Interest payment on the convertible debentures
The Company made cash interest payments up to July 15, 2009, and commenced paying interest on the convertible debentures in kind starting with the October 15, 2009 interest payment. As a result, additional convertible debentures with a face value of $3.4 million were issued on both October 15, 2009 and January 15, 2010. The Company intends to make interest payments in kind by the issuance of additional convertible debentures for the foreseeable future. At the Annual General Meeting in May 2010, the Company will seek approval from unitholders to make future interest payments in kind by the issuance of additional convertible debentures.
Property taxes
During 2009 the City of Campbell River increased its property tax rate on Class 7 managed forest lands. TimberWest filed a petition with the B.C. Supreme Court on June 9, 2009 to challenge this tax increase and a court hearing was held in September. TimberWest has paid the full assessed taxes of $1.2 million. On December 31, 2009, the British Columbia Supreme Court ruled in the Company’s favour and declared the tax was unlawfully levied by the City of Campbell River. Subsequent to the year end, the Company received a refund of over $1.0 million and will receive the remainder. The Company awaits the resetting of the 2009 property tax rate on Class 7 managed forests by the City of Campbell River.
Unit Distribution History
Since inception through 2008, TimberWest has distributed approximately $880 million to unitholders.
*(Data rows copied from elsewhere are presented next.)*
Molybdopterin biosynthesis in Intestinibaculum porci SG0102

Genome GCF_003925875.1 (Erysipelotrichia); 1 of 12 orthologous groups present.

- ThiF, Molybdopterin biosynthesis adenylyltransferase (COG0476; EC 2.7.7.80): SG0102_RS13620 (WP_125120445.1, 271 aa)
  [molybdopterin-synthase sulfur-carrier protein]-C-terminal Gly-Gly + ATP + H(+) = [molybdopterin-synthase sulfur-carrier protein]-C-terminal Gly-Gly-AMP + diphosphate
Not found in this genome: ModA (COG0725), ModB (COG4149), ModC (COG4148), MoaA (COG2896), MoaC (COG0315), MoaE (COG0314), MoaD (COG1977), MobA (COG0746), MobB (COG1763), MoeA (COG0303), MoaB (COG0521)
# Selenocompound metabolism - Kwoniella europaea
KEGG pathway ker00450
Organism: Kwoniella europaea (Eukaryotes > Fungi > Basidiomycetes > Tremellomycetes)
Class: Metabolism > Metabolism of other amino acids

Reactions
  Selenate => Adenylyl selenate. ATP + Selenate <=> Diphosphate + Adenylyl selenate (R04929, EC 2.7.7.4). Catalysed by sulfate adenylyltransferase: V865_001657 (91100461).
  Se-Methyl-L-selenocysteine => Methaneselenol. Se-Methyl-L-selenocysteine + H2O <=> Pyruvate + Ammonia + Methaneselenol (R09366, EC 4.4.1.1). Catalysed by cystathionine gamma-lyase: V865_003388 (91102192).
  L-Selenocysteine => L-Selenocystathionine. O-Phosphorylhomoserine + L-Selenocysteine <=> L-Selenocystathionine + Orthophosphate (R04944, EC 2.5.1.48). Catalysed by cystathionine gamma-synthase: V865_003902 (91102704).
  Selenohomocysteine => L-Selenomethionine. Selenohomocysteine + 5-Methyltetrahydropteroyltri-L-glutamate <=> L-Selenomethionine + Tetrahydropteroyltri-L-glutamate (R09365, EC 2.1.1.14). Catalysed by 5-methyltetrahydropteroyltriglutamate--homocysteine methyltransferase: V865_004024 (91102826).
  L-Selenomethionine => Methaneselenol. L-Selenomethionine + H2O <=> Methaneselenol + Ammonia + 2-Oxobutanoate (R04770, EC 4.4.1.1). Catalysed by cystathionine gamma-lyase: V865_003388.
  L-Selenomethionine => Selenomethionyl-tRNA(Met). ATP + L-Selenomethionine + tRNA(Met) <=> AMP + Diphosphate + Selenomethionyl-tRNA(Met) (R04773, EC 6.1.1.10). Catalysed by methionyl-tRNA synthetase: V865_000802 (91099606), V865_003107 (91101911).
  L-Selenocysteine => L-Selenocystathionine. O-Succinyl-L-homoserine + L-Selenocysteine <=> L-Selenocystathionine + Succinate (R04946, EC 2.5.1.48). Catalysed by cystathionine gamma-synthase: V865_003902.
  Selenite => Hydrogen selenide. Hydrogen selenide + 3 NADP+ + 3 H2O <=> Selenite + 3 NADPH + 5 H+ (R03596, EC 1.8.1.9). Catalysed by thioredoxin reductase (NADPH): V865_005053 (91103854).
  Methylselenic acid => Methaneselenol. 2 NADPH + 2 H+ + Methylselenic acid <=> 2 NADP+ + 2 H2O + Methaneselenol (R09372, EC 1.8.1.9). Catalysed by thioredoxin reductase (NADPH): V865_005053.
PGSC0003DMG400039394, PGSC0003DMG400039476, PGSC0003DMG400039554, PGSC0003DMG400039587, PGSC0003DMG400039645, PGSC0003DMG400039690, PGSC0003DMG400039712, PGSC0003DMG400039744, PGSC0003DMG400039745, PGSC0003DMG400039916, PGSC0003DMG400039954, PGSC0003DMG400040018, PGSC0003DMG400040113, PGSC0003DMG400040134, PGSC0003DMG400040182, PGSC0003DMG400040210, PGSC0003DMG400040300, PGSC0003DMG400040369, PGSC0003DMG400040376, PGSC0003DMG400040394, PGSC0003DMG400040409, PGSC0003DMG400040437, PGSC0003DMG400040440, PGSC0003DMG400040529, PGSC0003DMG400040596,
PGSC0003DMG400040620, PGSC0003DMG400040668, PGSC0003DMG400040720, PGSC0003DMG400040737, PGSC0003DMG400040756, PGSC0003DMG400040804, PGSC0003DMG400040828, PGSC0003DMG400040847, PGSC0003DMG400040921, PGSC0003DMG400040938, PGSC0003DMG400040961, PGSC0003DMG400040971, PGSC0003DMG400040974, PGSC0003DMG400040979, PGSC0003DMG400041009, PGSC0003DMG400041083, PGSC0003DMG400041096, PGSC0003DMG400041113, PGSC0003DMG400041130, PGSC0003DMG400041195, PGSC0003DMG400041227, PGSC0003DMG400041233, PGSC0003DMG400041313, PGSC0003DMG400041477, PGSC0003DMG400041488,
PGSC0003DMG400041506, PGSC0003DMG400041511, PGSC0003DMG400041540, PGSC0003DMG400041550, PGSC0003DMG400041593, PGSC0003DMG400041779, PGSC0003DMG400041844, PGSC0003DMG400041902, PGSC0003DMG400041928, PGSC0003DMG400042143, PGSC0003DMG400042221, PGSC0003DMG400042259, PGSC0003DMG400042293, PGSC0003DMG400042337, PGSC0003DMG400042369, PGSC0003DMG400042372, PGSC0003DMG400042402, PGSC0003DMG400042436, PGSC0003DMG400042500, PGSC0003DMG400042541, PGSC0003DMG400042550, PGSC0003DMG400042603, PGSC0003DMG400042679, PGSC0003DMG400042754, PGSC0003DMG400042777,
PGSC0003DMG400042821, PGSC0003DMG400042830, PGSC0003DMG400043110, PGSC0003DMG400043151, PGSC0003DMG400043172, PGSC0003DMG400043294, PGSC0003DMG400043346, PGSC0003DMG400043351, PGSC0003DMG400043368, PGSC0003DMG400043396, PGSC0003DMG400043400, PGSC0003DMG400043420, PGSC0003DMG400043472, PGSC0003DMG400043520, PGSC0003DMG400043550, PGSC0003DMG400043607, PGSC0003DMG400043621, PGSC0003DMG400043736, PGSC0003DMG400043741, PGSC0003DMG400043754, PGSC0003DMG400043785, PGSC0003DMG400043829, PGSC0003DMG400043890, PGSC0003DMG400043913, PGSC0003DMG400043931,
PGSC0003DMG400044118, PGSC0003DMG400044228, PGSC0003DMG400044239, PGSC0003DMG400044247, PGSC0003DMG400044294, PGSC0003DMG400044314, PGSC0003DMG400044355, PGSC0003DMG400044413, PGSC0003DMG400044482, PGSC0003DMG400044516, PGSC0003DMG400044560, PGSC0003DMG400044611, PGSC0003DMG400044630, PGSC0003DMG400044631, PGSC0003DMG400044679, PGSC0003DMG400044848, PGSC0003DMG400044917, PGSC0003DMG400044932, PGSC0003DMG400044945, PGSC0003DMG400044994, PGSC0003DMG400045005, PGSC0003DMG400045065, PGSC0003DMG400045134, PGSC0003DMG400045145, PGSC0003DMG400045191,
PGSC0003DMG400045357, PGSC0003DMG400045403, PGSC0003DMG400045475, PGSC0003DMG400045566, PGSC0003DMG400045590, PGSC0003DMG400045662, PGSC0003DMG400045691, PGSC0003DMG400045706, PGSC0003DMG400045709, PGSC0003DMG400045782, PGSC0003DMG400045818, PGSC0003DMG400045964, PGSC0003DMG400045973, PGSC0003DMG400046051, PGSC0003DMG400046064, PGSC0003DMG400046065, PGSC0003DMG400046074, PGSC0003DMG400046129, PGSC0003DMG400046143, PGSC0003DMG400046203, PGSC0003DMG400046221, PGSC0003DMG400046281, PGSC0003DMG400046356, PGSC0003DMG400046376, PGSC0003DMG400046397,
PGSC0003DMG400046435, PGSC0003DMG400046537, PGSC0003DMG400046576, PGSC0003DMG400046577, PGSC0003DMG400046656, PGSC0003DMG400046682, PGSC0003DMG400046740, PGSC0003DMG400046782, PGSC0003DMG400046827, PGSC0003DMG400046868, PGSC0003DMG400046925, PGSC0003DMG400046950, PGSC0003DMG400046956, PGSC0003DMG400047050, PGSC0003DMG400047096, PGSC0003DMG400047306, PGSC0003DMG400047334, PGSC0003DMG400047345, PGSC0003DMG401000105, PGSC0003DMG401001984, PGSC0003DMG401004867, PGSC0003DMG401009214, PGSC0003DMG401011656, PGSC0003DMG401015537, PGSC0003DMG401015686,
PGSC0003DMG401015876, PGSC0003DMG401017656, PGSC0003DMG401019311, PGSC0003DMG401020784, PGSC0003DMG401022797, PGSC0003DMG401023454, PGSC0003DMG401023974, PGSC0003DMG401024140, PGSC0003DMG401028385, PGSC0003DMG401029877, PGSC0003DMG401031434, PGSC0003DMG401032501, PGSC0003DMG402002683, PGSC0003DMG402003154, PGSC0003DMG402005679, PGSC0003DMG402008965, PGSC0003DMG402010883, PGSC0003DMG402011162, PGSC0003DMG402014790, PGSC0003DMG402017380, PGSC0003DMG402018740, PGSC0003DMG402020232, PGSC0003DMG402020303, PGSC0003DMG402022324, PGSC0003DMG402028774,
PGSC0003DMG402029997, PGSC0003DMG402031322, PGSC0003DMG403005679, PGSC0003DMG403015244, PGSC0003DMG403025920

Regulon: PGSC0003DMG400004082 targets
Coenzyme metabolism > molybdenum cofactor biosynthesis > molybdenum ion insertion
Anthoceros agrestis, MapMan bin assignment (PLAZA 5.0)

Identifier: 7.1.3
Parent terms: is a Coenzyme metabolism > molybdenum cofactor biosynthesis
Child terms with annotated genes: Coenzyme metabolism > molybdenum cofactor biosynthesis > molybdenum ion insertion > bifunctional molybdopterin adenylyltransferase and molybdenumtransferase (CNX1) (2)

Coenzyme metabolism > molybdenum cofactor biosynthesis > molybdenum ion insertion > bifunctional molybdopterin adenylyltransferase and molybdenumtransferase (CNX1) (2):
- AagrBONN_evm.TU.Sc2ySwM_228.3025
- AagrBONN_evm.TU.Sc2ySwM_117.1323
5-phospho-alpha-D-ribose 1-diphosphate biosynthesis in Aptenodytes forsteri

Class: Metabolic intermediate biosynthesis. Proteins placed by automatic annotation (unreviewed entries).

Sub-pathway: 5-phospho-alpha-D-ribose 1-diphosphate from D-ribose 5-phosphate (route I)
Step 1 of 1: ribose-phosphate diphosphokinase (EC 2.7.6.1). Genes: AS27_10533 (A0A087R0I9)
  D-ribose 5-phosphate + ATP = 5-phospho-alpha-D-ribose 1-diphosphate + AMP + H(+) [RHEA:15609]

Not placed at a step:
Other members. Genes: AS27_15339 (A0A087RFL7)
5-phospho-alpha-D-ribose 1-diphosphate biosynthesis in Cuculus canorus

Class: Metabolic intermediate biosynthesis. Proteins placed by automatic annotation (unreviewed entries).

Sub-pathway: 5-phospho-alpha-D-ribose 1-diphosphate from D-ribose 5-phosphate (route I)
Step 1 of 1: ribose-phosphate diphosphokinase (EC 2.7.6.1). Genes: N303_05489 (A0A091FPR7)
  D-ribose 5-phosphate + ATP = 5-phospho-alpha-D-ribose 1-diphosphate + AMP + H(+) [RHEA:15609]

Not placed at a step:
Other members. Genes: N303_15159 (A0A091FS11)
Organism: Enterobius vermicularis. Proteins placed by automatic annotation (unreviewed entries).

Other members. Genes: EVEC_LOCUS11834 (A0A0N4VNT8)

Pathway: 5-phospho-alpha-D-ribose 1-diphosphate biosynthesis (metabolic intermediate biosynthesis) in Enterobius vermicularis.
5-phospho-alpha-D-ribose 1-diphosphate biosynthesis in Malurus elegans

Class: Metabolic intermediate biosynthesis. Proteins placed by automatic annotation (unreviewed entries).

Sub-pathway: 5-phospho-alpha-D-ribose 1-diphosphate from D-ribose 5-phosphate (route I)
Step 1 of 1: ribose-phosphate diphosphokinase (EC 2.7.6.1). Genes: Prps2 (MALELE_R09222, A0A7K6GDG6)
  D-ribose 5-phosphate + ATP = 5-phospho-alpha-D-ribose 1-diphosphate + AMP + H(+) [RHEA:15609]
5-phospho-alpha-D-ribose 1-diphosphate biosynthesis in Ancylobacter rudongensis

Class: Metabolic intermediate biosynthesis. Proteins placed by automatic annotation (unreviewed entries).

Sub-pathway: 5-phospho-alpha-D-ribose 1-diphosphate from D-ribose 5-phosphate (route I)
Step 1 of 1: ribose-phosphate diphosphokinase (EC 2.7.6.1). Genes: prs (SAMN05660859_0613, A0A1G4PKJ7)
  D-ribose 5-phosphate + ATP = 5-phospho-alpha-D-ribose 1-diphosphate + AMP + H(+) [RHEA:15609]

Sub-pathway: 5-phospho-alpha-D-ribose 1-diphosphate from D-ribose 5-phosphate (route II)
Step 3 of 3: ribose 1,5-bisphosphate phosphokinase (EC 2.7.4.23). Genes: phnN (SAMN05660859_0578, A0A1G4PI87)
  alpha-D-ribose 1,5-bisphosphate + ATP = 5-phospho-alpha-D-ribose 1-diphosphate + ADP [RHEA:20109]
Organism: Parasphingopyxis lamellibrachiae. Proteins placed by automatic annotation (unreviewed entries).

Sub-pathway: 5-phospho-alpha-D-ribose 1-diphosphate from D-ribose 5-phosphate (route I)
Step 1 of 1: ribose-phosphate diphosphokinase (EC 2.7.6.1). Genes: prs (DFR46_2176, A0A3D9FHK5)
  D-ribose 5-phosphate + ATP = 5-phospho-alpha-D-ribose 1-diphosphate + AMP + H(+) [RHEA:15609]

Pathway: 5-phospho-alpha-D-ribose 1-diphosphate biosynthesis (metabolic intermediate biosynthesis) in Parasphingopyxis lamellibrachiae.
5-phospho-alpha-D-ribose 1-diphosphate biosynthesis in Shimia thalassica

Class: Metabolic intermediate biosynthesis. Proteins placed by automatic annotation (unreviewed entries).

Sub-pathway: 5-phospho-alpha-D-ribose 1-diphosphate from D-ribose 5-phosphate (route I)
Step 1 of 1: ribose-phosphate diphosphokinase (EC 2.7.6.1). Genes: prs (PH7735_00516, A0A0P1I1U1)
  D-ribose 5-phosphate + ATP = 5-phospho-alpha-D-ribose 1-diphosphate + AMP + H(+) [RHEA:15609]

Sub-pathway: 5-phospho-alpha-D-ribose 1-diphosphate from D-ribose 5-phosphate (route II)
Step 3 of 3: ribose 1,5-bisphosphate phosphokinase (EC 2.7.4.23). Genes: phnN (PH7735_00433, A0A0P1I1Y6)
  alpha-D-ribose 1,5-bisphosphate + ATP = 5-phospho-alpha-D-ribose 1-diphosphate + ADP [RHEA:20109]

Not placed at a step:
Member: phosphopentomutase (EC 5.4.2.7). Genes: deoB (PH7735_02252, A0A0N7M9I2)
  2-deoxy-alpha-D-ribose 1-phosphate = 2-deoxy-D-ribose 5-phosphate [RHEA:27658]
  alpha-D-ribose 1-phosphate = D-ribose 5-phosphate [RHEA:18793]
5-phospho-alpha-D-ribose 1-diphosphate biosynthesis in Lacticaseibacillus paracasei ATCC 334

Class: Metabolic intermediate biosynthesis. Proteins placed by automatic annotation (unreviewed entries).

Sub-pathway: 5-phospho-alpha-D-ribose 1-diphosphate from D-ribose 5-phosphate (route I)
Step 1 of 1: ribose-phosphate diphosphokinase (EC 2.7.6.1). Genes: prs (LSEI_2584, Q034R6)
  D-ribose 5-phosphate + ATP = 5-phospho-alpha-D-ribose 1-diphosphate + AMP + H(+) [RHEA:15609]

Not placed at a step:
Member: phosphopentomutase (EC 5.4.2.7). Genes: deoB (LSEI_2341, Q035N7), deoB (LSEI_0279, Q03CD3)
  2-deoxy-alpha-D-ribose 1-phosphate = 2-deoxy-D-ribose 5-phosphate [RHEA:27658]
  alpha-D-ribose 1-phosphate = D-ribose 5-phosphate [RHEA:18793]
Organism: Stutzerimonas degradans. Proteins placed by automatic annotation (unreviewed entries).

Sub-pathway: 5-phospho-alpha-D-ribose 1-diphosphate from D-ribose 5-phosphate (route I)
Step 1 of 1: ribose-phosphate diphosphokinase (EC 2.7.6.1). Genes: prs (CXK95_11235, A0A1S8ETZ0)
  D-ribose 5-phosphate + ATP = 5-phospho-alpha-D-ribose 1-diphosphate + AMP + H(+) [RHEA:15609]

Sub-pathway: 5-phospho-alpha-D-ribose 1-diphosphate from D-ribose 5-phosphate (route II)
Step 3 of 3: ribose 1,5-bisphosphate phosphokinase (EC 2.7.4.23). Genes: phnN (CXK95_07345, A0A8E2QGB9)
  alpha-D-ribose 1,5-bisphosphate + ATP = 5-phospho-alpha-D-ribose 1-diphosphate + ADP [RHEA:20109]

Pathway: 5-phospho-alpha-D-ribose 1-diphosphate biosynthesis (metabolic intermediate biosynthesis) in Stutzerimonas degradans.
5-phospho-alpha-D-ribose 1-diphosphate biosynthesis in Canis lupus familiaris

Class: Metabolic intermediate biosynthesis. Proteins placed by automatic annotation (unreviewed entries).

Sub-pathway: 5-phospho-alpha-D-ribose 1-diphosphate from D-ribose 5-phosphate (route I)
Step 1 of 1: ribose-phosphate diphosphokinase (EC 2.7.6.1). Genes: PRPS2 (A0A8I3Q043)
  D-ribose 5-phosphate + ATP = 5-phospho-alpha-D-ribose 1-diphosphate + AMP + H(+) [RHEA:15609]

Not placed at a step:
Other members. Genes: PRPS1 (A0A8I3P9J3)
5-phospho-alpha-D-ribose 1-diphosphate biosynthesis in Pseudomonas jilinensis

Class: Metabolic intermediate biosynthesis. Proteins placed by automatic annotation (unreviewed entries).

Sub-pathway: 5-phospho-alpha-D-ribose 1-diphosphate from D-ribose 5-phosphate (route I)
Step 1 of 1: ribose-phosphate diphosphokinase (EC 2.7.6.1). Genes: prs (C2846_16860, A0A396S1B7)
  D-ribose 5-phosphate + ATP = 5-phospho-alpha-D-ribose 1-diphosphate + AMP + H(+) [RHEA:15609]
Ether lipid metabolism - Dyella telluris
KEGG pathway dtl00565
Organism: Dyella telluris (Prokaryotes > Bacteria > other Gammaproteobacteria > Dyella)
Class: Metabolism > Lipid metabolism

Reactions:
  O-1-Alk-1-enyl-2-acyl-sn-glycero-3-phosphoethanolamine => 1-(1-Alkenyl)-sn-glycero-3-phosphoethanolamine. O-1-Alk-1-enyl-2-acyl-sn-glycero-3-phosphoethanolamine + H2O <=> 1-(1-Alkenyl)-sn-glycero-3-phosphoethanolamine + Carboxylate (R07379, EC 3.1.1.4). Catalysed by phospholipase A1/A2: H8F01_04200.
  O-1-Alk-1-enyl-2-acyl-sn-glycero-3-phosphoethanolamine => 1-Alkenyl-2-acylglycerol. O-1-Alk-1-enyl-2-acyl-sn-glycero-3-phosphoethanolamine + H2O <=> 1-Alkenyl-2-acylglycerol + Ethanolamine phosphate (R07381, EC 3.1.4.3). Catalysed by phospholipase C: H8F01_02800, H8F01_15520.
  1-Radyl-2-acyl-sn-glycero-3-phosphocholine => 1-Organyl-2-lyso-sn-glycero-3-phosphocholine. 1-Radyl-2-acyl-sn-glycero-3-phosphocholine + H2O <=> 1-Organyl-2-lyso-sn-glycero-3-phosphocholine + Carboxylate (R07387, EC 3.1.1.4). Catalysed by phospholipase A1/A2: H8F01_04200.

| 2009: | $31.5 million deferred, or $0.40 per unit |
| 2008: | $84.0 million distributed, or $1.08 per unit |
| 2007: | $83.6 million distributed, or $1.08 per unit |
| 2006: | $83.6 million distributed, or $1.08 per unit |
| 2005: | $83.1 million distributed, or $1.08 per unit |
| 2004: | $82.3 million distributed, or $1.08 per unit |
| 2003: | $82.1 million distributed, or $1.08 per unit |
| 2002: | $78.9 million distributed, or $1.08 per unit |
| 2001: | $69.9 million distributed, or $1.08 per unit |
| 2000: | $73.2 million distributed, or $1.08 per unit |
| 1999: | $75.0 million distributed, or $1.08 per unit |
| 1998: | $73.6 million distributed, or $1.06 per unit |
| 1997: | $11.1 million distributed, or $0.325 per unit |
*Distributable cash, earnings available for distribution and EBITDA are measures that do not have a standardized meaning prescribed by Canadian generally accepted accounting principles (GAAP) and may not be comparable to similar measures presented by other companies. Management believes that the presentation of this measure will enhance an investor's understanding of the Company's operating performance. A reconciliation of net earnings as determined in accordance with GAAP and these measures is provided in the Company's 2009 Annual Report.